Вспоминая ночь моего поступления, я до сих пор ощущаю запах сирени и лип, которым был пропитан ночной город. И в памяти сохранился легкий прыжок рано погибшего талантливейшего Стаса Жданько, историю которого я расскажу позже.
Тогда же этот деревенский парень, который мог быть простым увальнем, продемонстрировал нам грациозность движения молодого дикого животного.
В нашем расписании, кстати, движение, точнее – сцендвижение, было одной из ведущих дисциплин, равно как и танцы.
Педагогом по танцам у нас был древний дедушка по фамилии Ицхоки. У него был замечательный орлиный профиль, и он был легкий, как перышко. Все движения у него получались так, как будто он был подвешен в воздухе. Любимыми учениками у него были Стас Жданько и Юра Васильев.
Нам же, которые не с лету все схватывали, он вдалбливал простую истину:
– Если ноги или тело ошиблись, танцуй лицом! – И вскидывал свой орлиный нос так высоко, что казался памятником танцу.
И вот такого древнего дедушку мы, девчонки, обожали! Мы даже не понимали, сколько ему лет, такой он был старый! Но нам он казался самой жизнью – легкой и бесплотной.
У меня был еще один объект обожания – Владимир Георгиевич Шлезингер. В то время, когда вся страна, все женщины Советского Союза были влюблены в красавцев-вахтанговцев – Василия Семеновича Ланового, Юрия Васильевича Яковлева, Михаила Александровича Ульянова, – мне, наоборот, нравились недооцененные. Мое сердце открывалось недооцененным, но не менее гениальным.
Владимир Георгиевич Шлезингер, который мало был известен в кино и не очень много играл в театре, был завкафедрой актерского мастерства Щукинского училища.
Когда он работал с нами на этюдах или на спектаклях, его чувство юмора и артистизм приводили нас в неистовство. Мы хохотали так, что болели скулы от смеха, начинались колики в животе.
«Владимир Георгиевич, да вы же… Вы же гений! – думала я. Надо бы ему – какой-то подарок!.. А что и как ему можно подарить? Может быть, на праздник, а то подумает, что подлизываюсь».
И вот в один из вечеров, когда я бежала к метро вниз по Вахтанговскому переулку, передо мной возникло знакомое пальто.
Дело в том, что наши студенты до мелочей знали верхнюю одежду преподавателей. Она висела в первых рядах в открытой гардеробной, справа от входной двери.
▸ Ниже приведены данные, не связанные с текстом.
Relations of Homo sapiens AQP8 in Recon X, through Pathway Commons
The pairs below are inferred automatically from reactions and complexes. Any citations are for those, not for the pair itself.

AQP8 catalyses a step that follows the step catalysed by ABTB2 [PMID 1657986, 12054464, 15749715]; CA1 [PMID 120192, 234739, 1373524, 1510932, 1554744, 2169869 and 79 more]; CA12 [PMID 7574487, 11101628, 11172051, 11676494, 14600151, 15749715]; CA13 [PMID 120192, 234739, 1373524, 1510932, 1554744, 2169869 and 79 more]; CA2 [PMID 120192, 234739, 1373524, 1510932, 1554744, 2169869 and 79 more]; CA3 [PMID 120192, 234739, 1373524, 1510932, 1554744, 2169869 and 79 more]; CA4 [PMID 7574487, 11101628, 11172051, 11676494, 14600151, 15749715]; CA5A [PMID 10677517, 15749715]; CA5B [PMID 10677517, 15749715]; CA7 [PMID 120192, 234739, 1373524, 1510932, 1554744, 2169869 and 79 more]; CA9 [PMID 7574487, 11101628, 11172051, 11676494, 14600151, 15749715]; CAT [PMID 1657986, 3755525, 12054464, 15749715]; ITPA [PMID 10727395, 15749715]; SLC5A1 [PMID 2490366, 8063771, 11024018, 11034615, 12748858, 15749715].
AQP8 catalyses a step that precedes the step catalysed by ATP6V0A1 [PMID 10224039, 12628346, 15749715]; ATP6V0A2 [PMID 10224039, 12628346, 15749715]; ATP6V0A4 [PMID 10224039, 12628346, 15749715]; ATP6V0B [PMID 10224039, 12628346, 15749715]; ATP6V0C [PMID 10224039, 12628346, 15749715]; ATP6V0D1 [PMID 10224039, 12628346, 15749715]; ATP6V0D2 [PMID 10224039, 12628346, 15749715]; ATP6V0E1 [PMID 10224039, 12628346, 15749715]; ATP6V1A [PMID 10224039, 12628346, 15749715]; ATP6V1B1 [PMID 10224039, 12628346, 15749715]; ATP6V1B2 [PMID 10224039, 12628346, 15749715]; ATP6V1C1 [PMID 10224039, 12628346, 15749715]; ATP6V1C2 [PMID 10224039, 12628346, 15749715]; ATP6V1D [PMID 10224039, 12628346, 15749715]; ATP6V1E1 [PMID 10224039, 12628346, 15749715]; ATP6V1E2 [PMID 10224039, 12628346, 15749715]; ATP6V1F [PMID 10224039, 12628346, 15749715]; ATP6V1G1 [PMID 10224039, 12628346, 15749715]; ATP6V1G2 [PMID 10224039, 12628346, 15749715]; ATP6V1G3 [PMID 10224039, 12628346, 15749715]; ATP6V1H [PMID 10224039, 12628346, 15749715]; CA1 [PMID 7574487, 11101628, 11172051, 11676494, 14600151, 15749715]; CA12 [PMID 7574487, 11101628, 11172051, 11676494, 14600151, 15749715]; CA13 [PMID 7574487, 11101628, 11172051, 11676494, 14600151, 15749715]; CA2 [PMID 7574487, 11101628, 11172051, 11676494, 14600151, 15749715].
AQP8 catalyses a step that precedes the step catalysed by CA3 [PMID 7574487, 11101628, 11172051, 11676494, 14600151, 15749715]; CA4 [PMID 7574487, 11101628, 11172051, 11676494, 14600151, 15749715]; CA5A [PMID 10677517, 15749715]; CA5B [PMID 10677517, 15749715]; CA7 [PMID 7574487, 11101628, 11172051, 11676494, 14600151, 15749715]; CA9 [PMID 7574487, 11101628, 11172051, 11676494, 14600151, 15749715]; GNE [PMID 4310599, 11278832, 15749715]; ITPA [PMID 10727395, 15749715]; SLC5A1 [PMID 2490366, 8063771, 11024018, 11034615, 12748858, 15749715]; TCIRG1 [PMID 10224039, 12628346, 15749715].
AQP8 controls transport of the chemical water [PMID 1373524, 1510932, 3049610, 7503232, 7510718, 7526388 and 55 more].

И мы, опаздывая на занятия, первым делом оглядывали гардеробную – пришел или нет тот или иной преподаватель.
Так вот, передо мной двигалось пальто Шлезингера, но фигура была не его. Я чуть-чуть прибавила темп и, поровнявшись, повернула голову.
«Господи, да это же Шлеза», – так мы его звали между собой. Только расстроенный, озабоченный и непривычно сгорбленный. Поэтому-то я его и не сразу узнала. И я решила – это было спонтанное решение – поднять ему настроение.
– Владимир Георгиевич! – окликнула я.
Модель 1975 года: эта фотография висела в окнах знаменитой «Чародейки»
– Да. Что тебе? – Он не понял, откуда я взялась и почему его остановила. – Что ты хочешь сказать?